Le paradoxe des industries critiques : hyper-régulées mais sous-communicantes

En matière de communication, certains secteurs sont considérés comme critiques. On y investit des millions dans la sécurité et la conformité, mais on oublie souvent de sécuriser la circulation de l’information. Les entreprises évoluant dans la  finance, le transport, la santé, ou encore l’énergie consacrent chaque année des sommes considérables à leurs infrastructures et procédures, mais négligent souvent leurs dispositifs de communication interne, sous-estimant l’impact sur leur fonctionnement.

En 2019, le rapport State of the Sector indiquait que, dans les entreprises de plus de 10 000 employés, le budget mensuel par salarié consacré à la communication interne s’élevait à moins de 1 euro. Si ce chiffre a évolué aujourd’hui, notamment avec la digitalisation des outils, la communication interne reste souvent mise de côté par les entreprises.

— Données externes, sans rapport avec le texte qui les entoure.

One subsystem of Limosilactobacillus_frumenti_MAG_01_testmultiplegenomes (TheMEMOLab/SalmonMicrobialGenomeAtlas_SMGA), a genome-scale metabolic model of Limosilactobacillus frumenti: 7 reactions and 8 genes.

1. Galactitol-1-phosphate dehydrogenase, EC 1.1.1.251, 1.1.1.
   Galactitol 1-phosphate + NAD+ ⇌ H+ + NADH + D-Tagatose 6-phosphate  (cytosol)
   Genes: Limosilactobacillus_frumenti_MAG_01__testmultiplegenomes.RAST.CDS.160

2. b-galactosidase, EC 3.2.1.108, 3.2.1.23
   H2O + Lactose → D-Galactose + D-glucose  (cytosol)
   Genes: Limosilactobacillus_frumenti_MAG_01__testmultiplegenomes.RAST.CDS.398 or Limosilactobacillus_frumenti_MAG_01__testmultiplegenomes.RAST.CDS.399

3. Galactokinase
   ATP + D-Galactose → ADP + D-galactopyranose 1-phosphate + H+  (cytosol)
   Genes: Limosilactobacillus_frumenti_MAG_01__testmultiplegenomes.RAST.CDS.689

4. Galactose-1-Phosphate Uridylyltransferase, EC 2.7.7.10, 2.7.7.64
   D-galactopyranose 1-phosphate + H+ + UTP ⇌ Diphosphate + UDP-D-galactose(2-)  (cytosol)
   Genes: Limosilactobacillus_frumenti_MAG_01__testmultiplegenomes.RAST.CDS.690

5. UDPglucose 4-Epimerase, EC 5.1.3.2
   UDPglucose ⇌ UDP-D-galactose(2-)  (cytosol)
   Genes: Limosilactobacillus_frumenti_MAG_01__testmultiplegenomes.RAST.CDS.952

6. UDPglucose-Hexose-1-Phosphate Uridylyltransferase, EC 2.7.7.12
   D-galactopyranose 1-phosphate + UDPglucose ⇌ D-Glucose 1-phosphate + UDP-D-galactose(2-)  (cytosol)
   Genes: Limosilactobacillus_frumenti_MAG_01__testmultiplegenomes.RAST.CDS.690

7. UTP-Glucose-1-Phosphate Uridylyltransferase
   D-Glucose 1-phosphate + H+ + UTP ⇌ Diphosphate + UDPglucose  (cytosol)
   Genes: Limosilactobacillus_frumenti_MAG_01__testmultiplegenomes.RAST.CDS.1261 or Limosilactobacillus_frumenti_MAG_01__testmultiplegenomes.RAST.CDS.24

Subsystem: Galactose metabolism
One subsystem of 820.5511 (emmamglass/PATHGENN), a genome-scale metabolic model of Bacteroides uniformis: 18 reactions and 23 genes.
The model file names no subsystems; reactions are grouped by the subsystem or pathway that their identifiers have in BiGG, VMH, KEGG or MetaCyc.

reaction | equation | compartment | EC | gene rule | PMID
Shikimate 5-Dehydrogenase | Shikimate + NADP ⇌ NADPH + H+ + 3-Dehydroshikimate | cytosol | 1.1.1.25, 1.1.1.282 | msu:MS0133 or bun:Bun01g_16710 | -
3-DEHYDROQUINATE-DEHYDRATASE-RXN | 5-Dehydroquinate ⇌ 3-Dehydroshikimate + H2O | cytosol | 4.2.1.10 | bun:Bun01g_05610 | -
ATP:shikimate 3-phosphotransferase | ATP + Shikimate ⇌ 3-phosphoshikimate + ADP + H+ | cytosol | 2.7.1.71 | bun:Bun01g_10080 | -
3-Phosphoshikimate 1-Carboxyvinyltransferase | Phosphoenolpyruvate + 3-phosphoshikimate → Phosphate + 5-O--1-Carboxyvinyl-3-phosphoshikimate | cytosol | 2.5.1.19 | elt:FGE20_03965 or bun:Bun01g_15020 | -
Chorismate Synthase | 5-O--1-Carboxyvinyl-3-phosphoshikimate → Phosphate + Chorismate | cytosol | 4.2.3.5 | bun:Bun01g_37830 | -
ANS | Chorismate + L-Glutamine → Anthranilate + Pyruvate + L-Glutamate + H+ | cytosol | 4.1.3.27 | bun:Bun01g_29350 or bba:Bd0234 or bun:Bun01g_29340 | -
ANPRT | Anthranilate + PRPP → N-5-phosphoribosyl-anthranilate + PPi + H+ | cytosol | 2.4.2.18 | bun:Bun01g_29360 or daa:AKL17_1428 | -
Pra Isomerase | N-5-phosphoribosyl-anthranilate ⇌ 1-(2-carboxyphenylamino)-1-deoxyribulose 5-phosphate | cytosol | 5.3.1.24 | bun:Bun01g_29380 | -
1-(2-Carboxyphenylamino)-1-deoxy-D-ribulose-5-phosphate | 1-(2-carboxyphenylamino)-1-deoxyribulose 5-phosphate + H+ → H2O + CO2 + Indoleglycerol phosphate | cytosol | 4.1.1.48 | bun:Bun01g_29370 or dey:HYN24_12705 | -
(1S,2R)-1-C-(Indol-3-Yl)Glycerol 3-Phosphate D-Glyceraldehyde-3-Phosphate-Lyase | Indoleglycerol phosphate ⇌ indol + Glyceraldehyde3-phosphate | cytosol | 4.1.2.8, 4.2.1.20 | bun:Bun01g_33260 or bun:Bun01g_29330 or bun:Bun01g_29390 | -
L-Serine hydro-lyase (adding indoleglycerol-phosphate) | L-Serine + indol → L-Tryptophan + H2O | cytosol | 4.2.1.122, 4.2.1.20 | bun:Bun01g_33260 or bun:Bun01g_29330 or bun:Bun01g_29390 | -
Chorismate Pyruvate-Lyase (Amino-Accepting; Anthranilate-Forming) | NH3 + Chorismate → H2O + Pyruvate + H+ + Anthranilate | cytosol | 4.1.3.27 | bun:Bun01g_29350 or bba:Bd0234 or bun:Bun01g_29340 | -
Chorismate Mutase | Chorismate → Prephenate | cytosol | 5.4.99.5 | bun:Bun01g_00840 | -
Prephenate Dehydrogenase | Prephenate + NAD → NADH + CO2 + p-hydroxyphenylpyruvate | cytosol | 1.3.1.12 | pfus:ADJ77_03710 | -
Prephenate Dehydratase | H+ + Prephenate → H2O + CO2 + Phenylpyruvate | cytosol | 4.2.1.51, 4.2.1.91 | bun:Bun01g_00820 or rdp:RD2015_2469 | -
L-Arogenate hydro-lyase (decarboxylating) | Pretyrosine + H+ → H2O + CO2 + L-Phenylalanine | cytosol | 4.2.1.51, 4.2.1.91 | bun:Bun01g_00820 or rdp:RD2015_2469 | -
Phosphoenolpyruvate:D-Erythrose-4-Phosphate C-(1-Carboxyvinyl)Transferase (Phosphate Hydrolysing, 2-Carboxy-2-Oxoethyl-Forming) | H2O + Phosphoenolpyruvate + D-Erythrose4-phosphate → DAHP + Phosphate | cytosol | 2.5.1.54, 4.1.2.15 | - | -
3-Dehydroquinate-Synthase-Rxn.D | DAHP → Phosphate + 5-Dehydroquinate | cytosol | 4.2.3.4 | bun:Bun01g_15190 | -

Genes: bun:Bun01g_05610, msu:MS0133, bun:Bun01g_16710, bun:Bun01g_10080, bun:Bun01g_33260, bun:Bun01g_29330, bun:Bun01g_29390, bun:Bun01g_29350, bba:Bd0234, bun:Bun01g_29340, bun:Bun01g_15190, bun:Bun01g_37830, bun:Bun01g_29360, daa:AKL17_1428, pfus:ADJ77_03710, bun:Bun01g_29370, dey:HYN24_12705, bun:Bun01g_00820, rdp:RD2015_2469, elt:FGE20_03965, bun:Bun01g_15020, bun:Bun01g_00840, bun:Bun01g_29380

Subsystem: Phenylalanine, tyrosine and tryptophan biosynthesis
- H2O + Adenosine <=> Adenine + beta-D-Ribofuranose in the cytosol. N-Ribosyladenine Ribohydrolase (EC 3.2.2.1, 3.2.2.7), encoded by eco:b2162 or mesp:C1M53_16995 or ppe:PEPE_0161.
- H2O + H+ + Adenine <=> NH3 + HYXN in the cytosol. Adenine aminohydrolase (EC 3.5.4.2), encoded by eco:b3665.
- HYXN + Ribose 1-phosphate => Phosphate + Inosine in the cytosol. Inosine:Phosphate Alpha-D-Ribosyltransferase (EC 2.4.2.1, 2.4.2.15), encoded by eco:b4384 or eco:b0391.
- H2O + IMP <=> Phosphate + Inosine in the cytosol. 5'-AMP nucleotidase (EC 3.1.3.5, 3.1.3.99), encoded by eco:b4374 or eco:b2744 or bih:BIP78_1623 or eco:b3399 or eco:b0480.
- H2O + H+ + Adenosine <=> NH3 + Inosine in the cytosol. Adenosine Deaminase (EC 3.5.4.4), encoded by eco:b1623.
- ATP + Inosine <=> ADP + H+ + IMP in the cytosol. Inosine Kinase (EC 2.7.1.73), encoded by eco:b0477.
- H2O + Inosine <=> HYXN + beta-D-Ribofuranose in the cytosol. Inosinase (EC 3.2.2.1, 3.2.2.2), encoded by eco:b2162 or mesp:C1M53_16995 or ppe:PEPE_0161.
- HYXN + deoxyribose-1-phosphate => Phosphate + Deoxyinosine in the cytosol. Deoxyinosine:orthophosphate ribosyltransferase (EC 2.4.2.1, 2.4.2.4), encoded by eco:b4384.
- H2O + H+ + Deoxyadenosine <=> NH3 + Deoxyinosine in the cytosol. Deoxyadenosine Aminohydrolase (EC 3.5.4.4), encoded by eco:b1623.
- PRPP + HYXN => PPi + H+ + IMP in the cytosol. Hypoxanthine Phosphoribosyltransferase (EC 2.4.2.8), encoded by eco:b0125.
- Adenine + deoxyribose-1-phosphate => Phosphate + Deoxyadenosine in the cytosol. Deoxyadenosine:orthophosphate ribosyltransferase (EC 2.4.2.1), encoded by eco:b4384.
- H2O + AMP <=> Adenine + alpha-D-Ribose 5-phosphate in the cytosol. Amp Phosphoribohydrolase (EC 3.2.2.4), encoded by eco:b1982 or eco:b2795.
- Phosphate + Adenosine <=> Adenine + Ribose 1-phosphate in the cytosol. Purine Nucleoside Phosphorylase (EC 2.4.2.1), encoded by eco:b4384 or eco:b0391.
- PRPP + Adenine => PPi + AMP + H+ in the cytosol. ADENPRIBOSYLTRAN-RXN (EC 2.4.2.7, 2.4.2.8), encoded by syf:Synpcc7942_2454 or eco:b0125 or eco:b0469.
- ATP + dIDP <=> ADP + dITP in the cytosol. Atp:Didp Phosphotransferase (EC 2.7.4.6), encoded by eco:b2518.
- H2O + dITP => PPi + 2 H+ + dIMP in the cytosol. 2'-Deoxyinosine-5'-triphosphate pyrophosphohydrolase (EC 3.6.1.-, 3.6.1.19), encoded by cst:CLOST_0588 or eco:b2954.
- PRPP + 5-Amino-4-imidazolecarboxyamide => PPi + H+ + AICAR in the cytosol. 1-(5'-Phosphoribosyl)-5-Amino-4-Imidazolecarboxamide:Pyrophosphate Phosphoribosyltransferase (EC 2.4.2.7), encoded by syf:Synpcc7942_2454 or eco:b0469.
- 5'-Phosphoribosyl-4-carboxy-5-aminoimidazole => H+ + 5-phosphoribosyl-5-carboxyaminoimidazole in the cytosol. 5-carboxyamino-1-(5-phospho-D-ribosyl)imidazole carboxymutase (EC 5.4.99.18), encoded by eco:b0523.
- H2O + (S)-(+)-allantoin => H+ + Allantoate in the cytosol. Allantoinase (EC 3.5.2.5), encoded by eco:b0512.
- H2O + 2 H+ + Allantoate <=> CO2 + NH3 + Ureidoglycine in the cytosol. Allantoate deiminase (EC 3.5.3.9), encoded by eco:b0516.
- H2O + Ureidoglycine => NH3 + Ureidoglycolate in the cytosol. Ureidoglycine Aminohydrolase (EC 3.5.3.-, 3.5.3.26), encoded by eco:b0515.
- NAD + Ureidoglycolate <=> NADH + H+ + Oxalurate in the cytosol. (S)-Ureidoglycolate:NAD+ oxidoreductase (EC 1.1.1.154, 1.1.1.350), encoded by eco:b0517.
- NADP + Ureidoglycolate <=> NADPH + H+ + Oxalurate in the cytosol. (S)-Ureidoglycolate:NADP+ oxidoreductase (EC 1.1.1.154), encoded by eco:b0517.
- Ureidoglycolate <=> Glyoxalate + Urea in the cytosol. Ureidoglycolase (EC 4.3.2.3), encoded by eco:b0505.
- H2O + 2',3'-Cyclic AMP <=> H+ + 3'-AMP in the cytosol. 2',3'-Cyclic AMP 3'-nucleotidohydrolase (EC 3.1.4.16), encoded by eco:b4213 or ova:OBV_40530.
- H2O + 3'-AMP => Phosphate + Adenosine in the cytosol. 3'-Adenosine monophosphate phosphohydrolase (EC 3.1.3.6), encoded by eco:b4213 or ova:OBV_40530.
- H2O + 2',3'-Cyclic GMP <=> H+ + Gp in the cytosol. 2',3'-Cyclic GMP 3'-nucleotidohydrolase (EC 3.1.4.16), encoded by eco:b4213 or ova:OBV_40530.
- H2O + Gp => Phosphate + Guanosine in the cytosol. 3'-nucleotidase (GMP) (EC 3.1.3.6), encoded by eco:b4213 or ova:OBV_40530.
- ATP + AMP + H+ <=> 2 ADP in the cytosol. Adenylokinase (EC 2.7.4.3), encoded by eco:b0474.
- ATP + APS <=> ADP + 3-phosphoadenylylsulfate + H+ in the cytosol. Adenylylsulfate Kinase (EC 2.7.1.25), encoded by bju:BJ6T_83700 or nio:NITINOP_1277 or mai:MICA_2054 or fpla:A4U99_03100 or eco:b2750 or apt:APA01_11630 or rop:ROP_09870 or sno:Snov_3279.
- H2O + L-Glutamine + PRPP => PPi + L-Glutamate + H+ + 5-Phosphoribosylamine in the cytosol. Glutamine Ribosylpyrophosphate 5-Phosphate Amidotransferase (EC 2.4.2.14), encoded by eco:b2312.
- ATP + Glycine + 5-Phosphoribosylamine => ADP + Phosphate + H+ + GAR in the cytosol. Phosphoribosylglycinamide Synthetase (EC 6.3.4.13), encoded by eco:b4005.
- H2O + ADPribose => AMP + 2 H+ + ribose-5-phosphate in the cytosol. Adp-Ribose Pyrophosphatase (EC 3.6.1.-, 3.6.1.13, 3.6.1.21), encoded by eco:b3397 or rle:RL1593 or ape:APE_2080.1 or eco:b3034.
- ADP + trdrd <=> H2O + dADP + trdox in the cytosol. 2'-Deoxyadenosine 5'-diphosphate:oxidized-thioredoxin (EC 1.17.4.1), encoded by eco:b2676 or mmc:Mmcs_1085 or bbay:A4V04_04070 or jpo:G7058_09485 or rgi:RGI145_09345 or eco:b2234 or eco:b2235 or eco:b2675.
- ATP + dADP <=> ADP + dATP in the cytosol. Dadp Phosphotransferase (EC 2.7.4.6), encoded by eco:b2518.
- Phosphoenolpyruvate + H+ + dADP <=> Pyruvate + dATP in the cytosol. dATP:pyruvate 2-O-phosphotransferase (EC 2.7.1.40), encoded by eco:b1854 or eco:b1676.
- Phosphoenolpyruvate + H+ + dGDP <=> Pyruvate + dGTP in the cytosol. dATP:pyruvate O2-phosphotransferase (EC 2.7.1.40), encoded by eco:b1854 or eco:b1676.
- GDP + Phosphoenolpyruvate + H+ <=> Pyruvate + GTP in the cytosol. GTP:pyruvate 2-O-phosphotransferase (EC 2.7.1.40), encoded by eco:b1854 or eco:b1676.
- H2O + dGTP => PPi + 2 H+ + dGMP in the cytosol. 2'-Deoxyguanosine 5'-triphosphate diphosphohydrolase (EC 3.6.1.-, 3.6.1.19), encoded by cst:CLOST_0588 or eco:b2954.
- H2O + dGMP => Phosphate + Deoxyguanosine in the cytosol. 2'-Deoxyguanosine 5'-monophosphate phosphohydrolase (EC 3.1.3.5), encoded by eco:b4374 or eco:b2744 or bih:BIP78_1623 or eco:b3399 or eco:b2291 or eco:b0480.
- ATP + H+ + dGMP <=> ADP + dGDP in the cytosol. Dgmp Phosphotransferase (EC 2.7.4.12, 2.7.4.8), encoded by eco:b3648.
- GDP + trdrd <=> H2O + dGDP + trdox in the cytosol. 2'-Deoxyguanosine 5'-diphosphate:oxidized-thioredoxin (EC 1.17.4.1), encoded by eco:b2676 or mmc:Mmcs_1085 or bbay:A4V04_04070 or jpo:G7058_09485 or rgi:RGI145_09345 or eco:b2234 or eco:b2235 or eco:b2675.
- ATP + dGDP <=> ADP + dGTP in the cytosol. Dgdp Phosphotransferase (EC 2.7.4.6), encoded by eco:b2518.
- ATP + H+ + dAMP <=> ADP + dADP in the cytosol. Atp:Damp Phosphotransferase (EC 2.7.4.11, 2.7.4.3), encoded by eco:b0474.
- H2O + AMP => Phosphate + Adenosine in the cytosol. 5'-Nucleotidase (EC 3.1.3.5), encoded by eco:b4374 or eco:b2744 or bih:BIP78_1623 or eco:b3399 or eco:b0480.
- ATP + GDP <=> ADP + GTP in the cytosol. Gdp Phosphotransferase (EC 2.7.4.6), encoded by eco:b2518.
- ATP + GTP <=> AMP + 2 H+ + Guanosine 5'-triphosphate,3'-diphosphate in the cytosol. Gtp Diphosphokinase (EC 2.7.6.5), encoded by eco:b2784 or eco:b3650.
- H2O + Guanosine 5'-triphosphate,3'-diphosphate => Phosphate + H+ + Guanosine 3',5'-bis(diphosphate) in the cytosol. Guanosine-5'-Triphosphate,3'-Diphosphate Pyrophosphatase (EC 3.6.1.11, 3.6.1.40), encoded by eco:b2502 or eco:b3779 or cthi:THC_1650 or tid:Thein_0147.
- H2O + Guanosine 3',5'-bis(diphosphate) => PPi + GDP in the cytosol. Guanosine-3',5'-bis(diphosphate) 3'-pyrophosphohydrolase (EC 3.1.7.2), encoded by eco:b3650.
- H2O + dAMP => Phosphate + Deoxyadenosine in the cytosol. 2'-Deoxyadenosine 5'-monophosphate phosphohydrolase (EC 3.1.3.5), encoded by eco:b4374 or eco:b2744 or bih:BIP78_1623 or eco:b3399 or eco:b2291 or eco:b0480.
- PPi + APS => ATP + Sulfate in the cytosol. Sulfate Adenylyltransferase (EC 2.7.7.4), encoded by bju:BJ6T_83700 or nio:NITINOP_1277 or mtea:DK419_27425 or mai:MICA_2054 or fpla:A4U99_03100 or eco:b2751 or eco:b2752 or maqu:Maq22A_c18930 or apt:APA01_11630 or rop:ROP_09870 or sno:Snov_3279.
- H2O + GTP => PPi + 2 H+ + GMP in the cytosol. GTP diphosphohydrolase (diphosphate-forming) (EC 3.6.1.19, 3.6.1.8), encoded by cst:CLOST_0588 or eco:b2954 or eco:b2781.
- ATP + IDP <=> ADP + ITP in the cytosol. ATP:IDP phosphotransferase (EC 2.7.4.6), encoded by eco:b2518.
- H2O + ITP => PPi + 2 H+ + IMP in the cytosol. Inosine 5'-triphosphate pyrophosphohydrolase (EC 3.6.1.-, 3.6.1.19, 3.6.1.8), encoded by cst:CLOST_0588 or eco:b2954 or eco:b2781.
- H2O + ATP => PPi + AMP + 2 H+ in the cytosol. ATP Pyrophosphatase (EC 3.6.1.8), encoded by eco:b2781.
- ATP + ADP => Phosphate + H+ + AppppA in the cytosol. ADP:ATP adenylyltransferase (EC 2.7.7.53), encoded by trl:A3L10_05800.
- H2O + AppppA <=> ATP + AMP + H+ in the cytosol. P1,P4-Bis(5'-Adenosyl)-Tetraphosphate Adenylohydrolase (EC 3.6.1.17, 3.6.1.61), encoded by mhd:Marky_0630.
- H2O + AppppA <=> 2 ADP in the cytosol. Bis(5'-Nucleosyl)-Tetraphosphatase (Symmetrical) (EC 3.6.1.41), encoded by icp:ICMP_321 or htl:HPTL_0733 or eco:b0049.
- ATP => PPi + H+ + cAMP in the cytosol. Adenylate Cyclase, Nucleus (EC 4.6.1.1), encoded by dfe:Dfer_0962 or amih:CO731_02851 or emx:FKV68_21460 or arp:NIES39_E02730 or mic:Mic7113_4163 or fri:FraEuI1c_6737 or rga:RGR602_PC00371 or oac:Oscil6304_5106 or ter:Tery_3412 or sur:STAUR_0316 or bof:FQV39_14950 or dsf:UWK_00157 or lep:Lepto7376_4199 or len:LEP3755_10520 or eco:b3806 or lep:Lepto7376_1083 or cap:CLDAP_05270 or rhl:LPU83_pLPU83d0820 or lfs:HFV01_24045 or dpr:Despr_0723.
One subsystem of Path2Models BMID000000140605, a genome-scale metabolic model of Legionella pneumophila (strain Paris): 9 reactions and 3 genes.
The model assigns no subsystems; reactions are grouped by the KEGG pathway of their KEGG reaction. Arrows are two-way because the pipeline did not curate directions.

- pyruvate + 3-methylsalicylaldehyde <=> H2O + 2-Hydroxy-3-methylbenzalpyruvate in the intracellular. R06913 (EC 4.2.1.-), encoded by lpp0425.
- pyruvate + 4-hydroxymethylsalicylaldehyde <=> H2O + 2-Hydroxy-4-hydroxymethylbenzalpyruvate in the intracellular. R06934 (EC 4.2.1.-), encoded by lpp0425.
- pyruvate + 3-Formylsalicylic acid <=> H2O + 2-Hydroxy-3-carboxybenzalpyruvate in the intracellular. R06923 (EC 4.2.1.-), encoded by lpp0425.
- H2O + 3-methylsalicylaldehyde + NAD(+) <=> H(+) + H(+) + NADH(2-) + 3-methylsalicylate in the intracellular. R06914 (EC 1.2.1.-), encoded by lpp2205.
- H(+) + NADH(2-) + 1-naphthaldehyde <=> (1-naphthyl)methanol + NAD(+) in the intracellular. 1-hydroxymethylnaphthalene:NAD+ oxidoreductase (EC 1.1.1.1), encoded by lpp2558.
- H(+) + NADH(2-) + 2-naphthaldehyde <=> (2-naphthyl)methanol + NAD(+) in the intracellular. (2-naphthyl)methanol:NAD+ oxidoreductase (EC 1.1.1.1, 1.1.1.90), encoded by lpp2558.
- H2O + 2-naphthaldehyde + NAD(+) <=> H(+) + H(+) + NADH(2-) + 2-naphthoate in the intracellular. R06928 (EC 1.2.1.-), encoded by lpp2205.
- H2O + 4-hydroxymethylsalicylaldehyde + NAD(+) <=> H(+) + H(+) + NADH(2-) + 4-Hydroxymethylsalicylate in the intracellular. R06935 (EC 1.2.1.-), encoded by lpp2205.
- H2O + 1-naphthaldehyde + NAD(+) <=> H(+) + H(+) + NADH(2-) + 1-naphthoate in the intracellular. R06918 (EC 1.2.1.-), encoded by lpp2205.

Genes: lpp2205, lpp0425, lpp2558

Subsystem: Naphthalene degradation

Cette tendance perdure : l’Observatoire de l’Intranet Augmenté 2025 révèle encore que 22 % des entreprises n’ont mis en place aucun pilotage de leur intranet, témoignant d’un manque persistant de priorité stratégique. Par ailleurs, la satisfaction moyenne des utilisateurs vis-à-vis de leur intranet reste modeste en 2025 (avec une moyenne à 6,8/10).

 

Les 4 freins qui paralysent la communication interne dans les secteurs régulés

La communication interne est souvent négligée au profit d’autres préoccupations. Peur, prudence excessive, ou encore rigidité organisationnelle sont des facteurs pouvant entraver son bon fonctionnement. Pourtant, ces obstacles peuvent s’avérer plus coûteux qu’il n’y paraît.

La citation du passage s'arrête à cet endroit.